WHAT TO DO: Please return only the lines from the one holding "2.1.1.201), no gene assigned." through the one holding "2.1.1.64), no gene assigned.", exactly as they appear in the records below, both ends included.

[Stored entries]
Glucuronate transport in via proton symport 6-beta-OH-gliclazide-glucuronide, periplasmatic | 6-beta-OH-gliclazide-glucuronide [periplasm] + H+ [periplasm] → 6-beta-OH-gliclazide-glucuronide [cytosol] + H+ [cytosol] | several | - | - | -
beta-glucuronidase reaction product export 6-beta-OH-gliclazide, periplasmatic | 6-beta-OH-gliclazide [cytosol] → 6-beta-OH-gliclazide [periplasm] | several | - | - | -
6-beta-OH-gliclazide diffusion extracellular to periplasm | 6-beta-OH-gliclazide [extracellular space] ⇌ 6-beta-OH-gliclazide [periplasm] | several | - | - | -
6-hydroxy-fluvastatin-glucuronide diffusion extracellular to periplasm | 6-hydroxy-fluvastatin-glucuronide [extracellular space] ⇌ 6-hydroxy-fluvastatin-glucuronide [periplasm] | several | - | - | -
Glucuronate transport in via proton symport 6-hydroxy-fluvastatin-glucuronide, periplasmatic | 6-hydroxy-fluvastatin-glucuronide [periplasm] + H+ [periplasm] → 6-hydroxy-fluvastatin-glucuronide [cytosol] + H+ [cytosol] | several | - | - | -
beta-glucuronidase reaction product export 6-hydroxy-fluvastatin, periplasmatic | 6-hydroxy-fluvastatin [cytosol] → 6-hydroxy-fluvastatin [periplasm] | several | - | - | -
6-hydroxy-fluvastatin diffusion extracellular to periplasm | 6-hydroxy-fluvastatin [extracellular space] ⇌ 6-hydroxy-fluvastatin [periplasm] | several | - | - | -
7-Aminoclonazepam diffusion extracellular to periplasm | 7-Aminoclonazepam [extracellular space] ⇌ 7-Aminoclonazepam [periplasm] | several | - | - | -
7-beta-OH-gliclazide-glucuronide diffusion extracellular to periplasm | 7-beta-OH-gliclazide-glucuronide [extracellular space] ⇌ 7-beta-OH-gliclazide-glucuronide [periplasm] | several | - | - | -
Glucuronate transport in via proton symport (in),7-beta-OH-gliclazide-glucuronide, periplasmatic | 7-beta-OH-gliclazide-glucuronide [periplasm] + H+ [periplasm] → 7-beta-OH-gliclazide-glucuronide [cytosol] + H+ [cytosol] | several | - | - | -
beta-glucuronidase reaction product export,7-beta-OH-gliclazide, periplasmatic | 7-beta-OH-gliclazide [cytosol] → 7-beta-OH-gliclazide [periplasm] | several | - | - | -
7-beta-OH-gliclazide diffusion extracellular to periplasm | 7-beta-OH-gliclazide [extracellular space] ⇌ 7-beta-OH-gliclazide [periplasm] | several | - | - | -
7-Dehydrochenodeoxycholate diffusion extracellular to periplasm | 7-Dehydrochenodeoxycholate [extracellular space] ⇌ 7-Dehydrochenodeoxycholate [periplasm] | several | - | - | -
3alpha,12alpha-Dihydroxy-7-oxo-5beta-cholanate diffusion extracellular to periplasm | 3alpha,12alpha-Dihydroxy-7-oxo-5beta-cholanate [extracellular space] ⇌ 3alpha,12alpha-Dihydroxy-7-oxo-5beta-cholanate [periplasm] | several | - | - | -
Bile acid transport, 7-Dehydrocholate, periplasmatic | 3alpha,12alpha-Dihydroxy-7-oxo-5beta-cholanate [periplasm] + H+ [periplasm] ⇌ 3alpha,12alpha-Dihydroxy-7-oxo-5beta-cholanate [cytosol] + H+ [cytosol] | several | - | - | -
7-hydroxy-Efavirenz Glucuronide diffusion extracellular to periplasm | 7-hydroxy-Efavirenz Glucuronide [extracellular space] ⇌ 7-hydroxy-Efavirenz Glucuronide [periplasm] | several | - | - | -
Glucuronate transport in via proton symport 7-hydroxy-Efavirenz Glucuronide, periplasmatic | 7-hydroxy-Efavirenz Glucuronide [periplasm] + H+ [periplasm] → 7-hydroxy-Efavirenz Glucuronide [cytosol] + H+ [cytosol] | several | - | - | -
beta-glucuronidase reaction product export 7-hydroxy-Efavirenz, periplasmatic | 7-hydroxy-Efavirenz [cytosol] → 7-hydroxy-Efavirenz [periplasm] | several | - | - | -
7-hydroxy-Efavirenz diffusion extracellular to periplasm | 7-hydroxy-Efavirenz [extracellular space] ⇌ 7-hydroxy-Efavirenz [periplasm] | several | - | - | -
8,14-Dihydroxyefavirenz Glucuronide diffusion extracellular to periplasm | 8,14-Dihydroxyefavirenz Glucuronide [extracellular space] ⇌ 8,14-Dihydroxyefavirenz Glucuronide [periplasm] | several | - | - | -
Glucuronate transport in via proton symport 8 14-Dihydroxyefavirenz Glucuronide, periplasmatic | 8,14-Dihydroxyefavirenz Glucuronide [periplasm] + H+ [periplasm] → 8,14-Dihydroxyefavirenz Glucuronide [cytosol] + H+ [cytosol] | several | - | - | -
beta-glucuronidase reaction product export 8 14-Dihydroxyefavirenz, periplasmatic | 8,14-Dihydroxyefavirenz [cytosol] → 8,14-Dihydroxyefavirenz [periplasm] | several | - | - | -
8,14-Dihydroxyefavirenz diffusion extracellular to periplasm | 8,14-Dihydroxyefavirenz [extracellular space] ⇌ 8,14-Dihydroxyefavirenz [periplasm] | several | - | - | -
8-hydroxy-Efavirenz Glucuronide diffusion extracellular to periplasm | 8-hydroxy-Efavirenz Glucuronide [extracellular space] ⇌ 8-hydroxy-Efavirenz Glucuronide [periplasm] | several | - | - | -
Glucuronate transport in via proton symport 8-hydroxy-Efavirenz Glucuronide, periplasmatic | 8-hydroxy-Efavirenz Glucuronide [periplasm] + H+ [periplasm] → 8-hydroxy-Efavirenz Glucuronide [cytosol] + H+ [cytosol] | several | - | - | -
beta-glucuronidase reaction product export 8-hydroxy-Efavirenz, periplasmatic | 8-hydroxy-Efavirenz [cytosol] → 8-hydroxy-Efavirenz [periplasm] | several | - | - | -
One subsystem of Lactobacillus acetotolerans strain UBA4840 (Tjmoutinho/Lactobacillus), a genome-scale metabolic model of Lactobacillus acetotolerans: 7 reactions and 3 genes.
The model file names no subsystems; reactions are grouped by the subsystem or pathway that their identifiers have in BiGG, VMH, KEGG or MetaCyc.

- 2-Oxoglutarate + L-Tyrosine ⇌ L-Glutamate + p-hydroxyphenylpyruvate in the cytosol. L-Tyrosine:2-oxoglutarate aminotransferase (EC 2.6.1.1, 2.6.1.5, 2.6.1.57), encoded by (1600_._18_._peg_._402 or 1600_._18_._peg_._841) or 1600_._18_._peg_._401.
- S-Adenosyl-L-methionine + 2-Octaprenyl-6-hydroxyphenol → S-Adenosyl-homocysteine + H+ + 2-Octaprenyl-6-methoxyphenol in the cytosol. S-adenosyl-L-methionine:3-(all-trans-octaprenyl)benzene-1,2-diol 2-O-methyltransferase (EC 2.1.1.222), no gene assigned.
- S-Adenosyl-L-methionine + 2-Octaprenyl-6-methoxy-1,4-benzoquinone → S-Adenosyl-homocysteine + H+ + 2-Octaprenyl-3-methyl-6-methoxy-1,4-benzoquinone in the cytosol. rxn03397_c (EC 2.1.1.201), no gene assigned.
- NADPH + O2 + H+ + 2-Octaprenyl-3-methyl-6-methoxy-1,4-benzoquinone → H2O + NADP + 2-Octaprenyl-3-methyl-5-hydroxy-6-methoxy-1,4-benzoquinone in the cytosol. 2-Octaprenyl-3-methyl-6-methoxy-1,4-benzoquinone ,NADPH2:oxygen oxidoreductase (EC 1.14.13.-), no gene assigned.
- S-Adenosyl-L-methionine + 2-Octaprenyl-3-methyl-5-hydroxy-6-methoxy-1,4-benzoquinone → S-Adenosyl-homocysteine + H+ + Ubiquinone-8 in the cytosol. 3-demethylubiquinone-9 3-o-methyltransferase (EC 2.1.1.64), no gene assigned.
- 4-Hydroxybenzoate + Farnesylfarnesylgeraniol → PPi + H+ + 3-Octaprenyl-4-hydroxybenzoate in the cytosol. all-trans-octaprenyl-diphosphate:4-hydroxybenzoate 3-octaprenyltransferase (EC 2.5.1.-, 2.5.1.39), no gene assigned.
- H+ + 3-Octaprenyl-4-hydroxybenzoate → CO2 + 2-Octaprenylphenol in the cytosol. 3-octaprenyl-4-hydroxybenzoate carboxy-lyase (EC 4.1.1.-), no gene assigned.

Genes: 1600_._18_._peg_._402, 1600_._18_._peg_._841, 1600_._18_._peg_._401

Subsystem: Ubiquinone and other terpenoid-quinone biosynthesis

ANSWER FOR THE TASK:
- S-Adenosyl-L-methionine + 2-Octaprenyl-6-methoxy-1,4-benzoquinone → S-Adenosyl-homocysteine + H+ + 2-Octaprenyl-3-methyl-6-methoxy-1,4-benzoquinone in the cytosol. rxn03397_c (EC 2.1.1.201), no gene assigned.
- NADPH + O2 + H+ + 2-Octaprenyl-3-methyl-6-methoxy-1,4-benzoquinone → H2O + NADP + 2-Octaprenyl-3-methyl-5-hydroxy-6-methoxy-1,4-benzoquinone in the cytosol. 2-Octaprenyl-3-methyl-6-methoxy-1,4-benzoquinone ,NADPH2:oxygen oxidoreductase (EC 1.14.13.-), no gene assigned.
- S-Adenosyl-L-methionine + 2-Octaprenyl-3-methyl-5-hydroxy-6-methoxy-1,4-benzoquinone → S-Adenosyl-homocysteine + H+ + Ubiquinone-8 in the cytosol. 3-demethylubiquinone-9 3-o-methyltransferase (EC 2.1.1.64), no gene assigned.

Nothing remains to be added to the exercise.